Für das Pommersche Landesmuseum stellt die Dauerleihgabe nicht nur eine Verdopplung, sondern auch eine perfekte Ergänzung des Feininger-Bestandes dar. Bislang hütet das Museum 32 Feininger-Zeichnungen mit Motiven aus Hinterpommern. „Jetzt kommen Werke mit Motiven aus Heringsdorf, Benz und Ribnitz dazu. Das ist eine Breite, die wir bislang nicht darstellen konnten“, sagt Frenssen. Dass die Werke im Bauhaus-Jahr 2019 nach Greifswald kamen, ist eine weitere Fügung. Vor 100 Jahren war Feininger als einer der ersten Meister ins Bauhaus in Weimar berufen worden.

Pommern als Sehnsuchtsort

Pommern als Raum für künstlerische Inspiration: Das Pommersche Landesmuseum richtete mit seinen jüngsten Ausstellungen zu den Romantikern im Norden und zu den Expressionisten am Meer den Fokus auf diese Region als Sehnsuchtsort, die mit ihrem Licht und ihrer Weite Quelle unterschiedlichen künstlerischen Schaffens wurde. Auch Feininger inspirierte die Landschaft, auf die er sich nach seiner Emigration aus Deutschland im Jahr 1937 immer wieder bezog und deren Landschaft er zutiefst verinnerlicht hatte.

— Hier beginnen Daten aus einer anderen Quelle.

Reaction sequence 5
(1) L-Methionine => S-Adenosyl-L-methionine. Reaction R00177 (111477898, 111481528, 111488251, 111493080, 111497829), as in step 1 of reaction sequence 1.
(2) S-Adenosyl-L-methionine => S-Adenosyl-L-homocysteine. S-Adenosyl-L-methionine + DNA cytosine <=> S-Adenosyl-L-homocysteine + 5-Methylcytosine in DNA (R04858, EC 2.1.1.37). Catalysed by DNA (cytosine-5)-methyltransferase 1: 111466330, 111485397, 111489794, 111498655; DNA (cytosine-5)-methyltransferase 3: 111493532.
(3) S-Adenosyl-L-homocysteine => L-Homocysteine. S-Adenosyl-L-homocysteine + H2O <=> Adenosine + L-Homocysteine (R00192, EC 3.13.2.1). Catalysed by adenosylhomocysteinase: 111473468, 111499104.
(4) L-Serine + L-Homocysteine => L-Cystathionine. Reaction R01290. No gene of this genome is placed on this step.

Further reactions
- L-Methionine => Methanethiol. L-Methionine + H2O <=> Methanethiol + Ammonia + 2-Oxobutanoate (R00654, EC 4.4.1.11). Catalysed by methionine-gamma-lyase: 111465256, 111469051, 111498738.
- L-Methionine => 4-Methylthio-2-oxobutanoic acid. L-Methionine + Indolepyruvate <=> 4-Methylthio-2-oxobutanoic acid + L-Tryptophan (R12055, EC 2.6.1.-). Catalysed by aromatic aminotransferase: 111488646.
- S-Adenosyl-L-methionine => Nicotianamine + 5'-Methylthioadenosine. 3 S-Adenosyl-L-methionine <=> 3 5'-Methylthioadenosine + Nicotianamine (R00075, EC 2.5.1.43). Catalysed by nicotianamine synthase: 111465632, 111485338, 111486493, 111493502.
- 1,2-Dihydroxy-5-(methylthio)pent-1-en-3-one => 3-(Methylthio)propanoate. 1,2-Dihydroxy-5-(methylthio)pent-1-en-3-one + Oxygen <=> 3-(Methylthio)propanoate + Formate + CO (R07363, EC 1.13.11.53). Catalysed by 1,2-dihydroxy-3-keto-5-methylthiopentene dioxygenase: 111473097, 111480080, 111499393.
- L-Homocysteine => L-Methionine. S-Methyl-L-methionine + L-Homocysteine <=> 2 L-Methionine (R11063, EC 2.1.1.10). Catalysed by homocysteine S-methyltransferase: 111467714, 111487630, 111488001, 111494830, 111499379.
- O-Acetyl-L-homoserine => L-Homocysteine. O-Acetyl-L-homoserine + Thiosulfate + Thioredoxin + H+ <=> L-Homocysteine + Sulfite + Thioredoxin disulfide + Acetate (R02026). Catalysed by cystathionine gamma-synthase: 111482275, 111500161.
- O-Acetyl-L-homoserine => L-Cystathionine. O-Acetyl-L-homoserine + L-Cysteine <=> L-Cystathionine + Acetate (R03217, EC 2.5.1.48). Catalysed by cystathionine gamma-synthase: 111482275, 111500161.
- O-Succinyl-L-homoserine => 2-Oxobutanoate. O-Succinyl-L-homoserine + H2O <=> 2-Oxobutanoate + Succinate + Ammonia (R00999, EC 2.5.1.48). Catalysed by cystathionine gamma-synthase: 111482275, 111500161.
- 2-Oxobutanoate <=> (S)-2-Aminobutanoate. (S)-2-Aminobutanoate + 2-Oxoglutarate <=> 2-Oxobutanoate + L-Glutamate (R10991, EC 2.6.1.42). Catalysed by branched-chain amino acid aminotransferase: 111478065, 111492027, 111496411, 111496740.
- (S)-2-Aminobutanoate => gamma-L-Glutamyl-L-2-aminobutyrate. ATP + L-Glutamate + (S)-2-Aminobutanoate <=> ADP + Orthophosphate + gamma-L-Glutamyl-L-2-aminobutyrate (R10993, EC 6.3.2.2). Catalysed by glutamate---cysteine ligase: 111468865, 111491577.
- gamma-L-Glutamyl-L-2-aminobutyrate => Ophthalmate. ATP + gamma-L-Glutamyl-L-2-aminobutyrate + Glycine <=> ADP + Orthophosphate + Ophthalmate (R10994, EC 6.3.2.3). Catalysed by glutathione synthase: 111495981, 111495982.
- 2-Oxobutanoate <=> (S)-2-Aminobutanoate. L-Alanine + 2-Oxobutanoate <=> Pyruvate + (S)-2-Aminobutanoate (R10992, EC 2.6.1.44). Catalysed by alanine-glyoxylate transaminase / (R)-3-amino-2-methylpropionate-pyruvate transaminase: 111470260, 111478223, 111479964, 111482939.
- O-Succinyl-L-homoserine => L-Homocysteine. O-Succinyl-L-homoserine + Hydrogen sulfide <=> L-Homocysteine + Succinate (R01288, EC 2.5.1.48). Catalysed by cystathionine gamma-synthase: 111482275, 111500161.
- L-Cysteine <=> Pyruvate. L-Cysteine + H2O <=> Hydrogen sulfide + Pyruvate + Ammonia (R00782, EC 4.4.1.13, 4.4.1.28). Catalysed by cysteine-S-conjugate beta-lyase: 111466006; L-cysteine desulfhydrase: 111468593, 111493740.
- 3-Sulfino-L-alanine => 3-Sulfinylpyruvate. 3-Sulfino-L-alanine + 2-Oxoglutarate <=> 3-Sulfinylpyruvate + L-Glutamate (R02619, EC 2.6.1.1). Catalysed by aspartate aminotransferase, chloroplastic: 111491805, 111496202; aspartate aminotransferase, cytoplasmic: 111476984, 111480790; aspartate aminotransferase, mitochondrial: 111468196, 111478240, 111486028.
- Mercaptopyruvate => 3-Mercaptolactate. 3-Mercaptolactate + NAD+ <=> Mercaptopyruvate + NADH + H+ (R03104, EC 1.1.1.27). Catalysed by L-lactate dehydrogenase: 111468835, 111491257.
- Mercaptopyruvate => Pyruvate. Mercaptopyruvate + Thioredoxin <=> Hydrogen sulfide + Pyruvate + Thioredoxin disulfide (R03105, EC 2.8.1.2). Catalysed by thiosulfate/3-mercaptopyruvate sulfurtransferase: 111480542, 111482701.
- L-Cysteine <=> Mercaptopyruvate. L-Cysteine + 2-Oxoglutarate <=> Mercaptopyruvate + Glutamate (R00896, EC 2.6.1.1). Catalysed by aspartate aminotransferase, chloroplastic: 111491805, 111496202; aspartate aminotransferase, cytoplasmic: 111476984, 111480790; aspartate aminotransferase, mitochondrial: 111468196, 111478240, 111486028.
- L-Cysteate <=> 3-Sulfopyruvate. L-Cysteate + 2-Oxoglutarate <=> 3-Sulfopyruvate + L-Glutamate (R02433, EC 2.6.1.1). Catalysed by aspartate aminotransferase, chloroplastic: 111491805, 111496202; aspartate aminotransferase, cytoplasmic: 111476984, 111480790; aspartate aminotransferase, mitochondrial: 111468196, 111478240, 111486028.
- D-Cysteine => Pyruvate. D-Cysteine + H2O <=> Hydrogen sulfide + Ammonia + Pyruvate (R01874, EC 4.4.1.15). Catalysed by D-cysteine desulfhydrase: 111466307, 111492816, 111495123.
- L-Cystine => Thiocysteine. L-Cystine + H2O <=> Pyruvate + Ammonia + Thiocysteine (R02408, EC 4.4.1.13). Catalysed by cysteine-S-conjugate beta-lyase: 111466006.
- O-Phospho-L-serine <=> 3-Phosphonooxypyruvate. O-Phospho-L-serine + 2-Oxoglutarate <=> 3-Phosphonooxypyruvate + L-Glutamate (R04173, EC 2.6.1.52). Catalysed by phosphoserine aminotransferase: 111470134.
- 3-Phosphonooxypyruvate <=> 3-Phospho-D-glycerate. 3-Phospho-D-glycerate + NAD+ <=> 3-Phosphonooxypyruvate + NADH + H+ (R01513, EC 1.1.1.95). Catalysed by D-3-phosphoglycerate dehydrogenase / 2-oxoglutarate reductase: 111479396, 111479899, 111482644, 111493010.
- O-Phospho-L-serine => L-Cysteine. O-Phospho-L-serine + Hydrogen sulfide <=> L-Cysteine + Orthophosphate (R07274, EC 2.5.1.47). Catalysed by cysteine synthase: 111465603, 111466399, 111473555, 111473556, 111476428, 111492818, 111493685, 111495347, 111495355.
- O-Acetyl-L-serine => S-Sulfo-L-cysteine. O-Acetyl-L-serine + Thiosulfate <=> S-Sulfo-L-cysteine + Acetate (R03132, EC 2.5.1.144). Catalysed by S-sulfo-L-cysteine synthase (O-acetyl-L-serine-dependent): 111482202.
- (2R)-3-Sulfolactate <=> 3-Sulfopyruvate. (2R)-3-Sulfolactate + NAD+ <=> 3-Sulfopyruvate + NADH + H+ (R07136, EC 1.1.1.37). Catalysed by malate dehydrogenase: 111479208, 111494766, 111498914; malate dehydrogenase: 111471234, 111477593, 111480781, 111482765, 111484814, 111496925.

Für Friedrich-Wilhelm von Rauch tragen die Werke dazu bei, die Kenntlichkeit Pommerns in der Kunstlandschaft zu erhöhen. „Die Zeichnungen sind ein Spiegel Mecklenburg-Vorpommerns im Werk eines Künstlers von Weltrang.“

Feininger-Ausstellung im April 2020

Feininger in Pommern“ – Das Pommersche Landesmuseum will ab April 2020 seinen gesamten Bestand an Feininger-Werken sowie ergänzende Leihgaben in einer Sonderausstellung präsentieren. Wegen der Lichtempfindlichkeit der Zeichnungen wird die Ausstellung auf drei Monate begrenzt. Die Werke sollen im Erdgeschoss der Gemäldegalerie gezeigt werden und schließen sich damit der erfolgreichen Ausstellung mit Fotografien von Peter Binder an, die bislang von etwa 3300 Gästen besucht wurde.

Die Erweiterung der Gemäldegalerie zur „Galerie der Romantik“ könnte dann frühestens im Herbst des kommenden Jahres beginnen. Museumsdirektor Uwe Schröder zeigte sich zuversichtlich, dass bis Januar die Nachfinanzierung für den geplanten Umbau gesichert ist. Der Bund sicherte im Jahr 2016 fünf Millionen Euro für die Galerie der Romantik zu, mit der vor allem der in Greifswald geborene Maler Caspar David Friedrich (1774-1840) in den Fokus gerückt werden soll. Seit der Finanzierungszusage ist der Baupreisindex jährlich um etwa sechs Prozent gestiegen.